On the basis of the preceding discussion, I hypothesize that public assistance history and relationship context will each increase the odds of a nonresident parent’s (1) having a formal child support order, (2) accumulating child support debt, and (3) being jailed for child support noncompliance.
Data and Method
Data Source
Data come from four waves of the FFCW, when focal children were ages one, three, five, and nine years. FFCW is a longitudinal birth cohort sample of nearly 5,000 families from 20 U.S. cities, of which three quarters of parents were unmarried at birth. When weighted with national sampling weights, the FFCW is representative of births occurring in cities with populations larger than 200,000 between 1998 and 2000. Because of the oversample of unmarried parents, these data are ideal for studying topics related to child support. This survey also collects data on involvement with the criminal justice system. To my knowledge, the FFCW is the only national data set that measures whether an NCP has gone to jail for child support nonpayment.
Analytic Strategy
On the basis of the multistep process of jail for child support nonpayment outlined above, this analysis follows a similar logic. Within a discrete-time event history framework, I conduct a series of three logistic regressions:
Among families with nonresident fathers, what predicts having a formal child support order?
Among fathers with a formal child support order, what predicts having child support debt?
Among fathers with child support debt, what predicts jail for child support nonpayment?
I combine all waves of data and reshape the data set so that each observation represents one person-wave. Each regression is clustered by respondent ID to control for including repeated measures of the same individuals over time.
This series of regressions allows me to parse out what factors affect progression through each step of the process of becoming at risk for jail for child support nonpayment. To adjust for time ordering, I conduct these regressions within a discrete-time event history framework. Results represent how each variable affects the likelihood of becoming eligible for the next stage of analysis by the next wave. At each stage, data were set for discrete-time event history analysis by identifying the dependent variable as a marker of failure and nesting repeated observations within a respondent’s ID, using the st set suite of commands in Stata 14. For each regression, I measure the impact of public assistance and relationship context. The last logistic regression is the key outcome of interest, who out of the eligible population of child support debtors is sent to jail for nonpayment.
For a father to be eligible to be sent to jail for child support nonpayment, he must (1) live apart from the mother, (2) have a formal child support order, and (3) owe child support debt (see Figure 1). Because of this, the sample for each equation is limited to those who are eligible. The first logistic regression predicting who has a formal child support order is limited to nonresident fathers, the second regression predicting child support debt is limited to those with formal child support orders, and the third regression predicting jail for child support nonpayment is limited to those with child support debt. Because my analyses focus on particular subsamples of the full FFCW, no appropriate weights exist for my samples (Turney 2011). 6 The tables I present are unweighted (Sugie 2012; Turney 2014a, 2014b; Wildeman 2010).

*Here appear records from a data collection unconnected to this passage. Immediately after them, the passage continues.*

A KEGG organism pathway
Organism: Clostridium kluyveri NBRC 12016 (Prokaryotes > Bacteria > Clostridia > Clostridium)

Reactions:
- Propanoyl-CoA <=> Propenoyl-CoA. Electron-transferring flavoprotein + Propanoyl-CoA <=> Reduced electron-transferring flavoprotein + Propenoyl-CoA (R04432, EC 1.3.8.1). Catalysed by butyryl-CoA dehydrogenase: CKR_0400.
- Propanoyl-CoA => 2-Oxobutanoate. 2 Oxidized ferredoxin + 2-Oxobutanoate + CoA <=> 2 Reduced ferredoxin + Propanoyl-CoA + CO2 + 2 H+ (R01199, EC 1.2.7.1). Catalysed by pyruvate ferredoxin oxidoreductase alpha subunit: CKR_2647; pyruvate ferredoxin oxidoreductase beta subunit: CKR_2646; pyruvate ferredoxin oxidoreductase delta subunit: CKR_2648; pyruvate ferredoxin oxidoreductase gamma subunit: CKR_2649.
- Propanoyl phosphate <=> Propanoyl-CoA. Propanoyl-CoA + Orthophosphate <=> Propanoyl phosphate + CoA (R00921, EC 2.3.1.8). Catalysed by phosphate acetyltransferase: CKR_1286; putative phosphotransacetylase: CKR_0759.
- 2-Oxobutanoate <=> Propanoyl-CoA. 2-Oxobutanoate + CoA <=> Propanoyl-CoA + Formate (R06987, EC 2.3.1.54). Catalysed by formate C-acetyltransferase: CKR_1008.
- Enzyme N6-(dihydrolipoyl)lysine => Enzyme N6-(lipoyl)lysine. Enzyme N6-(dihydrolipoyl)lysine + NAD+ <=> Enzyme N6-(lipoyl)lysine + NADH + H+ (R07618, EC 1.8.1.4). Catalysed by dihydrolipoyl dehydrogenase: CKR_1642, CKR_1997.
- Propanoate <=> Propanoyl phosphate. ATP + Propanoate <=> ADP + Propanoyl phosphate (R01353, EC 2.7.2.1). Catalysed by acetate kinase: CKR_1287.
- beta-Alanine <=> 3-Oxopropanoate. beta-Alanine + 2-Oxoglutarate <=> 3-Oxopropanoate + L-Glutamate (R00908, EC 2.6.1.120, 2.6.1.19). Catalysed by 4-aminobutyrate aminotransferase / (S)-3-amino-2-methylpropionate transaminase / 5-aminovalerate transaminase: CKR_2759, CKR_1808; beta-alanine---2-oxoglutarate transaminase: CKR_2120.
- Acetyl-CoA => Malonyl-CoA. ATP + Acetyl-CoA + HCO3- <=> ADP + Orthophosphate + Malonyl-CoA (R00742, EC 6.4.1.2). Catalysed by acetyl-CoA carboxylase, biotin carboxylase subunit: CKR_0086; acetyl-CoA carboxylase carboxyl transferase subunit alpha: CKR_0088; acetyl-CoA carboxylase carboxyl transferase subunit beta: CKR_0087; acetyl-CoA carboxylase biotin carboxyl carrier protein: CKR_0084.
- 2-Hydroxybutanoic acid <=> 2-Oxobutanoate. 2-Hydroxybutanoic acid + NAD+ <=> 2-Oxobutanoate + NADH + H+ (R01000, EC 1.1.1.27). Catalysed by L-lactate dehydrogenase: CKR_1277.
- Propane-1,2-diol => Propanal. Propane-1,2-diol <=> Propanal + H2O (R02376, EC 4.2.1.28). Catalysed by propanediol dehydratase large subunit: CKR_0756; propanediol dehydratase small subunit: CKR_0757.

The pathway described above: Propanoate metabolism - Clostridium kluyveri NBRC 12016
KEGG pathway ckr00640
Class: Metabolism > Carbohydrate metabolism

Because the odds of proceeding through to the next regression depend on a respondent’s making it through the previous step, I control for the predicted probability of having made it through the prior step. 7 The regression predicting child support debt controls for the predicted probability of having a formal child support order, and the regression predicting jail controls for the predicted probability of owing child support debt. 8
There is a large amount of missing data in the fathers’ reports. To minimize this, I combine fathers’ and mothers’ reports for most measures, coding outcomes as true if either mother or father reported it. Missing data are accounted for using multiple imputation in Stata 14 with 50 imputed data sets (Allison 2009).
Finally, because child support policies vary widely by state (in terms of order amounts, interest on debt, and ability to collect on debt; Roberts 2001), I make use of the geocoded FFCW data to include dummies to control for the state where the respondent resides. 9
Measures
Dependent Variables
Three dependent variables of interest are used in this analysis, describing whether a father has a formal order, owes debt, or goes to jail for child support nonpayment during any of the survey waves. First is whether a given nonresident father has a formal child support order. This is a binary variable coded 1 = formal child support order and 0 = no formal child support order. Fathers who live with their children at the current wave are excluded from the first logistic regression.

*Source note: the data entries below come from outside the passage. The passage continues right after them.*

251. Fatty Acid Beta Oxidation (C22:6->C22:5), Peroxisomal (FAOXC226C225x)
   H+ + NADPH + 2,4,7,10,13,16-Docosahexenoyl Coenzyme A => NADP+ + 3,7,10,13,16-Docosapentenoyl Coenzyme A  (peroxisome)
   Genes: DECR2
   Evidence: PMID 11514237

252. Isomerization (C22:5), Peroxisomal (FAOXC225x)
   3,7,10,13,16-Docosapentenoyl Coenzyme A => 2,7,10,13,16-Docosapentenoyl Coenzyme A  (peroxisome)
   Genes: EHHADH or ECI2
   Evidence: PMID 2303409, 10419495

253. Fatty Acid Beta Oxidation (C22:5->C20:4), Peroxisomal (FAOXC225C204x)
   CoA + H2O + NAD+ + 2,7,10,13,16-Docosapentenoyl Coenzyme A => acetyl-CoA + H+ + NADH + 5,8,11,14-Eicosatetraenoyl Coenzyme A  (peroxisome)
   Genes: ACAA1 and EHHADH and HSD17B4
   Evidence: PMID 20064629

254. Fatty Acid Beta Oxidation (C20:4->C20:5), Peroxisomal (FAOXC204C205x)
   O2 + 5,8,11,14-Eicosatetraenoyl Coenzyme A => H2O2 + 2,5,8,11,14-Eicosapentaenoyl Coenzyme A  (peroxisome)
   Genes: ACOX1
   Evidence: PMID 18536048, 17458872

255. Fatty Acid Beta Oxidation (C20:5->C18:4), Peroxisomal (FAOXC205C184x)
   CoA + H2O + NAD+ + 2,5,8,11,14-Eicosapentaenoyl Coenzyme A => acetyl-CoA + H+ + NADH + 3,6,9,12-Octadecatetraenoyl Coenzyme A  (peroxisome)
   Genes: ACAA1 and EHHADH and HSD17B4
   Evidence: PMID 20064629

256. Isomerization (C18:4), Peroxisomal (FAOXC184x)
   3,6,9,12-Octadecatetraenoyl Coenzyme A => 2,6,9,12-Octadecatetraenoyl Coenzyme A  (peroxisome)
   Genes: EHHADH or ECI2
   Evidence: PMID 2303409, 10419495

257. Fatty Acid Beta Oxidation (C18:4->C16:3), Peroxisomal (FAOXC184C163x)
   CoA + H2O + NAD+ + 2,6,9,12-Octadecatetraenoyl Coenzyme A => acetyl-CoA + H+ + NADH + 4,7,10-Hexadecatrienoyl Coenzyme A  (peroxisome)
   Genes: ACAA1 and EHHADH and HSD17B4
   Evidence: PMID 20064629

258. Fatty Acid Beta Oxidation (C16:3->C16:4), Peroxisomal (FAOXC163C164x)
   O2 + 4,7,10-Hexadecatrienoyl Coenzyme A => H2O2 + 2,4,7,10-Hexadecatetraenoyl Coenzyme A  (peroxisome)
   Genes: ACOX1
   Evidence: PMID 18536048, 17458872

259. Fatty Acid Beta Oxidation (C16:4->C16:3), Peroxisomal (FAOXC164C163x)
   H+ + NADPH + 2,4,7,10-Hexadecatetraenoyl Coenzyme A => NADP+ + 3,7,10-Hexadecatrienoyl Coenzyme A  (peroxisome)
   Genes: DECR2
   Evidence: PMID 11514237

260. Isomerization (C16:3), Peroxisomal (FAOXC163x)
   3,7,10-Hexadecatrienoyl Coenzyme A => 2,7,10-Hexadecatrienoyl Coenzyme A  (peroxisome)
   Genes: EHHADH or ECI2
   Evidence: PMID 2303409, 10419495

261. Fatty Acid Beta Oxidation (C16:3->C14:2), Peroxisomal (FAOXC163C142x)
   CoA + H2O + NAD+ + 2,7,10-Hexadecatrienoyl Coenzyme A => acetyl-CoA + H+ + NADH + 5,8-Tetradecadienoyl Coenzyme A  (peroxisome)
   Genes: ACAA1 and EHHADH and HSD17B4
   Evidence: PMID 20558530

262. Fatty Acid Beta Oxidation (C14:2->C12:2), Peroxisomal (FAOXC142C122x)
   CoA + H2O + NAD+ + O2 + 5,8-Tetradecadienoyl Coenzyme A => acetyl-CoA + H+ + H2O2 + NADH + 3,6-Dodecadienoyl Coenzyme A  (peroxisome)
   Genes: ACAA1 and EHHADH and HSD17B4 and ACOX1
   Evidence: PMID 20558530

263. Isomerization (C12:2), Peroxisomal (FAOXC122x)
   3,6-Dodecadienoyl Coenzyme A => 2,6-Dodecadienoyl Coenzyme A  (peroxisome)
   Genes: EHHADH or ECI2
   Evidence: PMID 2303409, 10419495

264. Fatty Acid Beta Oxidation (C12:2->C10:1), Peroxisomal (FOAXC122C101x)
   CoA + H2O + NAD+ + 2,6-Dodecadienoyl Coenzyme A => 4-cis-decenoyl-CoA + acetyl-CoA + H+ + NADH  (peroxisome)
   Genes: ACAA1 and EHHADH and HSD17B4
   Evidence: PMID 20558530

265. RE1519X, EC 1.3.99.13
   4-cis-decenoyl-CoA + FAD => 2-trans-4-cis-decadienoyl-CoA + FADH2  (peroxisome)
   Genes: ACOX3 or ACOX1
   Evidence: PMID 10407780, 11356167, 8973539

266. Fatty Acid Beta Oxidation (C10:2->C10:1), Peroxisomal (FAOXC102C101x)
   2-trans-4-cis-decadienoyl-CoA + H+ + NADPH => NADP+ + trans-3-decenoyl-CoA  (peroxisome)
   Genes: DECR2
   Evidence: PMID 11514237

267. Fatty Acid Beta Oxidation (C10:1->C10:2), Peroxisomal (FAOXC101C102x)
   4-cis-decenoyl-CoA + O2 => 2-trans-4-cis-decadienoyl-CoA + H2O2  (peroxisome)
   Genes: ACOX1
   Evidence: PMID 18536048, 17458872

268. Beta Oxidation of Long Chain Fatty Acid (FAOXC246226x), EC 4.2.1.74
   (6Z,9Z,12Z,15Z,18Z,21Z)-tetracosahexaenoyl-CoA + CoA + H2O + NAD+ + O2 => (4Z,7Z,10Z,13Z,16Z,19Z)-docosahexaenoyl-CoA + acetyl-CoA + H+ + H2O2 + NADH  (peroxisome)
   Genes: (ACAA1 and HSD17B4 and ACOX1) or (ACAA1 and EHHADH and ACOX1)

The second outcome of interest is whether a father owes child support debt. This is a binary variable coded 1 = owes child support debt and 0 = no child support debt. To minimize missing values, fathers who are reported as having been to jail for child support nonpayment, having faced other child support enforcement, or owing child support debt for children other than the focal child are also coded 1. Fathers without formal child support orders are excluded from the second logistic regression.
The third outcome of interest is whether a father has gone to jail for child support nonpayment. This is a binary variable coded 1 = has gone to jail for child support nonpayment and 0 = has never gone to jail for child support nonpayment. Jail for child support nonpayment is measured in two questions. The first is measured during the series of questions about the charges of fathers with criminal justice histories. The second is measured during the series of questions asking about child support enforcement. A positive response to either question is coded 1. Fathers without child support debt are excluded from the third logistic regression.
These variables are based on a combination of mothers’ and fathers’ reports for each of the four survey waves. If either a mother or a father reports that the father has a formal order, owes debt, or has been to jail for child support nonpayment, this is coded as true for this survey wave.
Independent Variables
Key independent variables measure the two pathways into jail for child support nonpayment: public assistance involvement and relationship context.
Public Assistance
I measure public assistance receipt as whether the focal child’s mother has received TANF or Medicaid. TANF history is measured as a binary variable indicating whether mother has ever received TANF by the current wave, coded 1 = has received TANF and 0 = has never received TANF. This measure combines two questions on TANF receipt. Mothers are asked if they have (1) ever received TANF as of that year or (2) received TANF at any time during the interview year. A positive response to either question is coded 1 for that wave. Medicaid history is coded as a binary variable measuring whether mother has ever received Medicaid by the current wave. Because the nine-year follow-up does not differentiate between Medicaid and other forms of health insurance, Medicaid receipt is measured only up until the time the child is age five.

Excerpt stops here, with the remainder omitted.